Schwierige Erntebedingungen 2010 = Mühsamer Start für den Raps
Die Aussaatbedingungen im vergangenen Herbst waren in vielen Regionen Deutschlands aufgrund der späten und nassen Getreideernte schwierig. Die kühl-feuchte Witterung im Herbst ließ vielerorts die angestrebte Entwicklung von immer 8 - 10 Blättern und 8 - 10 mm Wurzelhalsdurchmesser nicht zu. Im späten Herbst zeigten sich dann die Rapsbestände im Süden besser entwickelt als im Norden und Osten, wo viele sehr schwache Bestände mit deutlich weniger als 8 - 10 Blätter zu finden waren.
Regeneration durch gezielte N-Düngung fördern
Bei der Düngung im Frühjahr 2011 gilt es, die schwach entwickelten Bestände durch eine zeitige N-Düngung zu fördern, um durch die Blattneubildung Assimilationsfläche zu schaffen und die Seitentriebbildung zu fördern. Praxisübliche Gesamt-N-Düngermengen liegen je nach Standort und Ertragspotenzial bei ca. 170 - 200 kg N/ha, die an die Bestandesentwicklung anzupassen sind. Bei schwacher Herbstentwicklung und zusätzlichen Blattverlusten über Winter sollte die 1. N-Gabe betont werden (Aufteilung 60/40). Bei Beständen, die die Zielentwicklung von 8 - 10 Blättern zu Vegetationsende im Herbst erreicht haben und mit wenig Blattverlusten aus dem Winter gekommen sind, bietet sich eine Aufteilung von 50/50 an. Bei üppigen Beständen im Herbst ohne oder mit wenigen Blattverlusten über Winter kann die 1. Gabe allerdings reduziert werden und die Betonung auf der 2. Gabe liegen (Aufteilung 40/60).
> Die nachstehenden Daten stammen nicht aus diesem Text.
85. CDP 4 dehydro 6 deoxyglucose reductase (CDP4D6DGLCRx)
   H+ + NADH + CDP-4-dehydro-6-deoxy-D-glucose → H2O + NAD+ + CDP-4-dehydro-3-6-dideoxy-D-glucose  (cytosol)

86. CDP abequose synthase (CDPABEQS)
   H+ + NADH + CDP-4-dehydro-3-6-dideoxy-D-glucose → NAD+ + CDP-abequose  (cytosol)

87. Glucose-1-phosphate thymidylyltransferase (G1PTT), EC 2.7.7.24
   DTTP + D-Glucose 1-phosphate + H+ → DTDPglucose + Diphosphate  (cytosol)
   Genes: rfbA [WP_006932754_1] or OCS65_RS21440 [WP_029542158_1]

88. DTDPglucose 4,6-dehydratase (TDPGDH), EC 4.2.1.46
   DTDPglucose → DTDP-4-dehydro-6-deoxy-D-glucose + H2O  (cytosol)
   Genes: wzt [WP_029547044_1] or WP_050034387.1

89. DTDP-4-dehydrorhamnose 3,5-epimerase (TDPDRE), EC 5.1.3.13
   DTDP-4-dehydro-6-deoxy-D-glucose → DTDP-4-dehydro-6-deoxy-L-mannose  (cytosol)
   Genes: rfbC [WP_043800389_1]

90. DTDP-4-dehydrorhamnose reductase (TDPDRR), EC 1.1.1.133
   DTDP-4-dehydro-6-deoxy-L-mannose + H+ + NADPH → DTDP-L-rhamnose + NADP+  (cytosol)
   Genes: WP_006942629.1

91. UTP-glucose-1-phosphate uridylyltransferase (irreversible) (GALUi), EC 2.7.7.9
   D-Glucose 1-phosphate + H+ + UTP → Diphosphate + UDPglucose  (cytosol)
   Genes: OCS65_RS21980 [WP_006944965_1]

92. UDPglucose 6-dehydrogenase (UDPGD), EC 1.1.1.22
   H2O + 2 NAD+ + UDPglucose → 3 H+ + 2 NADH + UDP-D-glucuronate  (cytosol)
   Genes: WP_050035768.1

93. Glutamine-fructose-6-phosphate transaminase (GF6PTA), EC 2.6.1.16
   D-Fructose 6-phosphate + L-Glutamine → D-Glucosamine 6-phosphate + L-Glutamate  (cytosol)
   Genes: OCS65_RS17975 [WP_006937281_1] or glmS [WP_029544805_1]

94. Phosphoglucosamine mutase (PGAMT), EC 5.4.2.10
   D-Glucosamine 1-phosphate ⇌ D-Glucosamine 6-phosphate  (cytosol)

95. Glutamate racemase (GLUR), EC 5.1.1.3
   D-Glutamate ⇌ L-Glutamate  (cytosol)
   Genes: OCS65_RS10030 [WP_029545015_1]

96. Myo-inositol 1-phosphatase (MI1PP), EC 3.1.3.25
   H2O + 1D-myo-Inositol 1-phosphate → Myo-Inositol + Phosphate  (cytosol)
   Genes: WP_006937000.1 or OCS65_RS16740 [WP_006938143_1]

97. O-antigen Acetyl-Transferase (OACT)
   Acetyl-CoA + Undecaprenyl diphosphate galactose-rhamnose-mannose-abequose → CoA + Undecaprenyl diphosphate galactose-rhamnose-mannose-abequose-acetyl  (cytosol)

98. Undecaprenyl-diphosphatase (UDCPDP)
   H2O + Undecaprenyl diphosphate → H+ + Phosphate + Undecaprenyl phosphate  (cytosol)
   Genes: WP_037201690.1

99. GDP-mannose phyrophosphatase (GDPMNP), EC 3.6.1.21
   GDP-D-mannose + H2O → GMP + 2 H+ + D-Mannose 1-phosphate  (cytosol)

100. Mannose-1-phosphate guanylyltransferase (GDP) (MAN1PT2), EC 2.7.7.22
   GDP + H+ + D-Mannose 1-phosphate → GDP-D-mannose + Phosphate  (cytosol)
   Genes: manB [WP_006942634_1]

Dies wird im Frühjahr 2011 aber eher die Ausnahme bleiben.
Für hohe Rapsbestände ist eine ausreichende Menge an Schwefel nötig. Für die Bemessung der S-Düngung gilt die Faustregel 1 kg S/ha je dt/ha Ertragserwartung.
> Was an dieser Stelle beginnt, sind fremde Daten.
Fatty acid activation in Hydrogenimonas thermophila EP1 55 1
Subsystem of EMBL GEMs Hydrogenimonas thermophila EP1 55 1, a genome-scale metabolic model of Hydrogenimonas thermophila EP1 55 1. It holds 3 reactions and 2 genes.
The model file names no subsystems; reactions are grouped by the subsystem or pathway that their identifiers have in BiGG, VMH, KEGG or MetaCyc.

1. Fatty acid  CoA ligase  hexadecanoate, EC 6.2.1.3
   ATP + CoA + Hexadecanoate (n-C16:0) → AMP + Palmitoyl-CoA (n-C16:0CoA) + Diphosphate  (cytosol)
   Genes: WP_092910529.1 or WP_092913680.1

2. Fatty acid  CoA ligase  hexadecenoate
   ATP + CoA + Hexadecenoate (n-C16:1) → AMP + Hexadecenoyl-CoA (n-C16:1CoA) + Diphosphate  (cytosol)
   Genes: WP_092910529.1 or WP_092913680.1

3. Fatty acid  CoA ligase  octadecenoate
   ATP + CoA + Octadecenoate (n-C18:1) → AMP + Octadecenoyl-CoA (n-C18:1CoA) + Diphosphate  (cytosol)
   Genes: WP_092910529.1 or WP_092913680.1
AIB targets
Arabidopsis thaliana, PlantRegMap

Transcription factor gene: AT2G46510
Family: bHLH
Product: ABA-inducible BHLH-type transcription factor
Method: promoter scan with the factor's binding motif, no further support

Genes with the motif in their promoter (31):
APT1, AT1G09665, AT1G25420, AT1G50220, AT2G06555, AT2G33845, AT2G35220, AT3G03590, AT3G11770, AT3G46668, AT3G49270, AT3G49480, AT4G00030, AT4G23820, AT4G23840, AT5G04520, AT5G08510, AT5G38960, AT5G41830, AT5G42950, AT5G48335, ATCHR12, GUT2, MYB77, PDLP4,
SD3, SDE3, SKIP2, TOPP7, UGT76E12, VIM5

Weiterhin hat Winterraps einen hohen Bor-Bedarf, der durch eine Gabe im Herbst und im zeitigen Frühjahr von jeweils 0,3 kg/ha gedeckt werden sollte.
Bestandesaufbau durch gezielten Wachstumsreglereinsatz fördern
Auch die Pflanzenschutzmaßnahmen müssen an die Bestandesentwicklung angepasst werden. Der Einsatz wachstumsregulierender Azole im Frühjahr dient neben der Bekämpfung der verschiedenen Pilzerkrankheiten vor allem der Steuerung des Bestandesaufbaus ( siehe Abbildung).
Grundsätzlich kann der Einsatz wachstumsregulierender Triazole als Einmalbehandlung oder als Splitting erfolgen. Ein Splitting hätte den Vorteil, dass gerade bei schwachen Beständen nach Winter mit einer ersten geringen Aufwandmenge (0,4 - 0,6 l/ha z.B. Folicur bei ca. 20 cm) die Regeneration nicht zu stark gebremst und die Seitentriebbilung gefährdet würde. Die zweite Behandlung sollte dann mit einer geringfügig höheren Aufwandmenge (0,5 - 0,75 l/ha z.B. Folicur bei ca. 35 cm) durchgeführt werden. Die besten wachstumsregulierenden Wirkungen erreicht man bei wüchsigem Wetter.
Achten Sie auf Schädlinge
Neben den pilzlichen Krankheitserregern bedarf es auch einer sorgfältigen Kontrolle der Schädlinge im Rapsanbau. Hierzu haben sich in der Praxis Gelbschalen mit Gittern bewährt. Ab einer Bodentemperatur von 5 - 7° C und einer entsprechenden Lufttemperatur von 10 - 12° C setzt der Zuflug des Großen Rapsstängelrüsslers ein. Der später auftretende Kohltriebrüssler beginnt nach seiner Reifungsfraß mit der Eiablage in Blattstiele und Stängel. Kohlschotenrüssler treten vermehrt in der Hauptblüte auf. Nach dem Reifungsfraß werden die Eier in die jungen Schoten abgelegt. Diese Schädlinge können von Pyrethroiden (z.B. 0,075 l/ha Karate Zeon®) sicher erfasst werden. Beim Auftreten von resistenten Rapsglanzkäferpopulationen sind im Zuge eines Resistenzmanagements unbedingt die Warnhinweise des amtlichen Dienstes zu beachten.